Content starts

2-Phosphoglycolate <=> Glycolate. 2-Phosphoglycolate + H2O <=> Glycolate + Orthophosphate (R01334, EC 3.1.3.18). Catalysed by phosphoglycolate phosphatase: gph (RSDT_0186), gph (RSDT_0650).
Demethylmenaquinol <=> Menaquinol. Demethylmenaquinol + S-Adenosyl-L-methionine <=> Menaquinol + S-Adenosyl-L-homocysteine (R09736, EC 2.1.1.163). Catalysed by demethylmenaquinone methyltransferase / 2-methoxy-6-polyprenyl-1,4-benzoquinol methylase: menG (RSDT_0455).
4-Hydroxybenzoate + all-trans-Polyprenyl diphosphate <=> 4-Hydroxy-3-polyprenylbenzoate. all-trans-Polyprenyl diphosphate + 4-Hydroxybenzoate <=> 4-Hydroxy-3-polyprenylbenzoate + Diphosphate (R05000, EC 2.5.1.39). Catalysed by 4-hydroxybenzoate polyprenyltransferase: ubiA (RSDT_0144).
4-Hydroxy-3-polyprenylbenzoate <=> 2-Polyprenylphenol. 2-Polyprenylphenol + CO2 <=> 4-Hydroxy-3-polyprenylbenzoate (R04985, EC 4.1.1.98). Catalysed by 4-hydroxy-3-polyprenylbenzoate decarboxylase: ubiD (RSDT_0088); flavin prenyltransferase: ubiX.
2-Methoxy-6-all-trans-polyprenyl-1,4-benzoquinol <=> 5-Methoxy-2-methyl-3-(all-trans-polyprenyl)benzene-1,4-diol. S-Adenosyl-L-methionine + 2-Methoxy-6-all-trans-polyprenyl-1,4-benzoquinol <=> S-Adenosyl-L-homocysteine + 5-Methoxy-2-methyl-3-(all-trans-polyprenyl)benzene-1,4-diol (R09737, EC 2.1.1.201). Catalysed by demethylmenaquinone methyltransferase / 2-methoxy-6-polyprenyl-1,4-benzoquinol methylase: menG.
N-Succinyl-2-L-amino-6-oxoheptanedioate <=> N-Succinyl-LL-2,6-diaminoheptanedioate. N-Succinyl-LL-2,6-diaminoheptanedioate + 2-Oxoglutarate <=> N-Succinyl-2-L-amino-6-oxoheptanedioate + L-Glutamate (R04475, EC 2.6.1.17). Catalysed by acetylornithine/N-succinyldiaminopimelate aminotransferase: argD.
ADP <=> dADP. dADP + Thioredoxin disulfide + H2O <=> Thioredoxin + ADP (R02017, EC 1.17.4.1). Catalysed by ribonucleoside-diphosphate reductase alpha chain: nrdJ.
GDP <=> dGDP. dGDP + Thioredoxin disulfide + H2O <=> GDP + Thioredoxin (R02019, EC 1.17.4.1). Catalysed by ribonucleoside-diphosphate reductase alpha chain: nrdJ.
CDP <=> dCDP. dCDP + Thioredoxin disulfide + H2O <=> Thioredoxin + CDP (R02024, EC 1.17.4.1). Catalysed by ribonucleoside-diphosphate reductase alpha chain: nrdJ.
L-Leucine <=> 4-Methyl-2-oxopentanoate. L-Leucine + 2-Oxoglutarate <=> 4-Methyl-2-oxopentanoate + L-Glutamate (R01090, EC 2.6.1.42). Catalysed by branched-chain amino acid aminotransferase: ilvE.
Oxaloacetate <=> L-Aspartate. L-Aspartate + 2-Oxoglutarate <=> Oxaloacetate + L-Glutamate (R00355, EC 2.6.1.1). Catalysed by aspartate aminotransferase: aspB; aspartate aminotransferase: yhdR.
Coenzyme M 7-mercaptoheptanoylthreonine-phosphate heterodisulfide <=> Coenzyme B + Coenzyme M. Coenzyme B + Coenzyme M + 2 Oxidized ferredoxin <=> Coenzyme M 7-mercaptoheptanoylthreonine-phosphate heterodisulfide + 2 Reduced ferredoxin + 2 H+ (R11931, EC 1.8.7.3). Catalysed by heterodisulfide reductase subunit A2: hdrA (RSDT_0567); heterodisulfide reductase subunit B2: hdrB (RSDT_0566); heterodisulfide reductase subunit C2: hdrC (RSDT_0565).
Coenzyme M 7-mercaptoheptanoylthreonine-phosphate heterodisulfide <=> Coenzyme B + Coenzyme M. Coenzyme B + Coenzyme M + 2 Coenzyme F420 + 2 Reduced ferredoxin + 2 H+ <=> Coenzyme M 7-mercaptoheptanoylthreonine-phosphate heterodisulfide + 2 Reduced coenzyme F420 + 2 Oxidized ferredoxin (R11928, EC 1.8.98.4). Catalysed by heterodisulfide reductase subunit A2: hdrA; heterodisulfide reductase subunit B2: hdrB; heterodisulfide reductase subunit C2: hdrC.
Coenzyme M 7-mercaptoheptanoylthreonine-phosphate heterodisulfide <=> Coenzyme B + Coenzyme M. Coenzyme B + Coenzyme M + 2 Reduced ferredoxin + 2 H+ <=> Coenzyme M 7-mercaptoheptanoylthreonine-phosphate heterodisulfide + 2 Oxidized ferredoxin + 2 Hydrogen (R11943, EC 1.8.98.5). Catalysed by heterodisulfide reductase subunit A2: hdrA; heterodisulfide reductase subunit B2: hdrB; heterodisulfide reductase subunit C2: hdrC.
Coenzyme M 7-mercaptoheptanoylthreonine-phosphate heterodisulfide <=> Coenzyme B + Coenzyme M. Coenzyme B + Coenzyme M + 2 Reduced ferredoxin + 2 CO2 + 2 H+ <=> Coenzyme M 7-mercaptoheptanoylthreonine-phosphate heterodisulfide + 2 Oxidized ferredoxin + 2 Formate (R11944, EC 1.8.98.6). Catalysed by heterodisulfide reductase subunit A2: hdrA; heterodisulfide reductase subunit B2: hdrB; heterodisulfide reductase subunit C2: hdrC.
Anthraniloyl-CoA <=> 2-Methylquinolin-4-ol. Anthraniloyl-CoA + 2 Malonyl-CoA <=> 2-Methylquinolin-4-ol + 3 CO2 + 3 CoA (R12049, EC 2.3.1.-). Catalysed by acyl carrier protein: acpP (RSDT_0843).
Indoleglycerol phosphate <=> Indole. Indoleglycerol phosphate <=> Indole + D-Glyceraldehyde 3-phosphate (R02340, EC 4.2.1.20). Catalysed by tryptophan synthase alpha chain: trpA; tryptophan synthase beta chain: trpB.
D-4'-Phosphopantothenate <=> (R)-4'-Phosphopantothenoyl-L-cysteine. CTP + D-4'-Phosphopantothenate + L-Cysteine <=> CMP + Diphosphate + (R)-4'-Phosphopantothenoyl-L-cysteine (R04231, EC 6.3.2.5). Catalysed by phosphopantothenoylcysteine decarboxylase / phosphopantothenate---cysteine ligase: coaBC (RSDT_0247).
(R)-4'-Phosphopantothenoyl-L-cysteine <=> Pantetheine 4'-phosphate. (R)-4'-Phosphopantothenoyl-L-cysteine <=> Pantetheine 4'-phosphate + CO2 (R03269, EC 4.1.1.36). Catalysed by phosphopantothenoylcysteine decarboxylase / phosphopantothenate---cysteine ligase: coaBC.
Pantetheine 4'-phosphate <=> Dephospho-CoA. ATP + Pantetheine 4'-phosphate <=> Diphosphate + Dephospho-CoA (R03035, EC 2.7.7.3). Catalysed by pantetheine-phosphate adenylyltransferase: coaD (RSDT_0935).
CO2 <=> CO. CO + H2O + 2 Oxidized ferredoxin <=> CO2 + 2 Reduced ferredoxin + 2 H+ (R07157, EC 1.2.7.4). Catalysed by anaerobic carbon-monoxide dehydrogenase iron sulfur subunit: cooF (RSDT_0226).
5,10-Methylenetetrahydrofolate <=> 5-Methyltetrahydrofolate. 5-Methyltetrahydrofolate + NAD+ <=> 5,10-Methylenetetrahydrofolate + NADH + H+ (R07168, EC 1.5.1.54). Catalysed by methylenetetrahydrofolate reductase (NADH): metF (RSDT_0064).
IMP <=> Inosine. IMP + H2O <=> Inosine + Orthophosphate (R01126, EC 3.1.3.5). Catalysed by 5'/3'-nucleotidase: surE (RSDT_0635).
AMP <=> Adenosine. AMP + H2O <=> Adenosine + Orthophosphate (R00183, EC 3.1.3.5). Catalysed by 5'/3'-nucleotidase: surE.
5,6-Dihydrouracil <=> 3-Ureidopropionate. 5,6-Dihydrouracil + H2O <=> 3-Ureidopropionate (R02269, EC 3.5.2.2). Catalysed by dihydropyrimidinase: ygeZ (RSDT_0737).
(R)-5,6-Dihydrothymine <=> (R)-3-Ureidoisobutyrate. (R)-5,6-Dihydrothymine + H2O <=> (R)-3-Ureidoisobutyrate (R03055, EC 3.5.2.2). Catalysed by dihydropyrimidinase: ygeZ.
Dethiobiotin <=> Biotin. Dethiobiotin + Sulfur donor + 2 S-Adenosyl-L-methionine + 2 e- + 2 H+ <=> Biotin + 2 L-Methionine + 2 5'-Deoxyadenosine (R01078, EC 2.8.1.6). Catalysed by biotin synthase: bioB (RSDT_0435).
7,8-Dihydroneopterin 3'-triphosphate <=> 6-Pyruvoyltetrahydropterin. 7,8-Dihydroneopterin 3'-triphosphate <=> 6-Pyruvoyltetrahydropterin + Triphosphate (R04286, EC 4.2.3.12). Catalysed by 6-pyruvoyltetrahydropterin/6-carboxytetrahydropterin synthase: queD.
Ammonia <=> L-Glutamine. ATP + L-Glutamate + Ammonia <=> ADP + Orthophosphate + L-Glutamine (R00253, EC 6.3.1.2). Catalysed by glutamine synthetase: glnA (RSDT_0402).
O-Phospho-L-homoserine <=> L-Threonine. O-Phospho-L-homoserine + H2O <=> L-Threonine + Orthophosphate (R01466, EC 4.2.3.1). Catalysed by threonine synthase: thrC (RSDT_0714).
Pantothenate <=> D-4'-Phosphopantothenate. ATP + Pantothenate <=> ADP + D-4'-Phosphopantothenate (R03018, EC 2.7.1.33). Catalysed by type III pantothenate kinase: coaX (RSDT_0950).
GTP <=> (8S)-3',8-Cyclo-7,8-dihydroguanosine 5'-triphosphate. GTP + S-Adenosyl-L-methionine + Reduced acceptor <=> (8S)-3',8-Cyclo-7,8-dihydroguanosine 5'-triphosphate + 5'-Deoxyadenosine + L-Methionine + Acceptor (R09394, EC 4.1.99.22). Catalysed by GTP 3',8-cyclase: moaA (RSDT_0471).
(8S)-3',8-Cyclo-7,8-dihydroguanosine 5'-triphosphate <=> Precursor Z. (8S)-3',8-Cyclo-7,8-dihydroguanosine 5'-triphosphate + H2O <=> Precursor Z + Diphosphate (R11372, EC 4.6.1.17). Catalysed by cyclic pyranopterin monophosphate synthase: moaC (RSDT_0080).
3-Deoxy-D-manno-octulosonate <=> CMP-3-deoxy-D-manno-octulosonate. CTP + 3-Deoxy-D-manno-octulosonate <=> Diphosphate + CMP-3-deoxy-D-manno-octulosonate (R03351, EC 2.7.7.38). Catalysed by 3-deoxy-manno-octulosonate cytidylyltransferase (CMP-KDO synthetase): kdsB (RSDT_0592).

Content ends

_TASK GOAL:_ Show the lines of the listing above with "aminotransferase".

_WORKED SOLUTION:_
N-Succinyl-2-L-amino-6-oxoheptanedioate <=> N-Succinyl-LL-2,6-diaminoheptanedioate. N-Succinyl-LL-2,6-diaminoheptanedioate + 2-Oxoglutarate <=> N-Succinyl-2-L-amino-6-oxoheptanedioate + L-Glutamate (R04475, EC 2.6.1.17). Catalysed by acetylornithine/N-succinyldiaminopimelate aminotransferase: argD.
L-Leucine <=> 4-Methyl-2-oxopentanoate. L-Leucine + 2-Oxoglutarate <=> 4-Methyl-2-oxopentanoate + L-Glutamate (R01090, EC 2.6.1.42). Catalysed by branched-chain amino acid aminotransferase: ilvE.
Oxaloacetate <=> L-Aspartate. L-Aspartate + 2-Oxoglutarate <=> Oxaloacetate + L-Glutamate (R00355, EC 2.6.1.1). Catalysed by aspartate aminotransferase: aspB; aspartate aminotransferase: yhdR.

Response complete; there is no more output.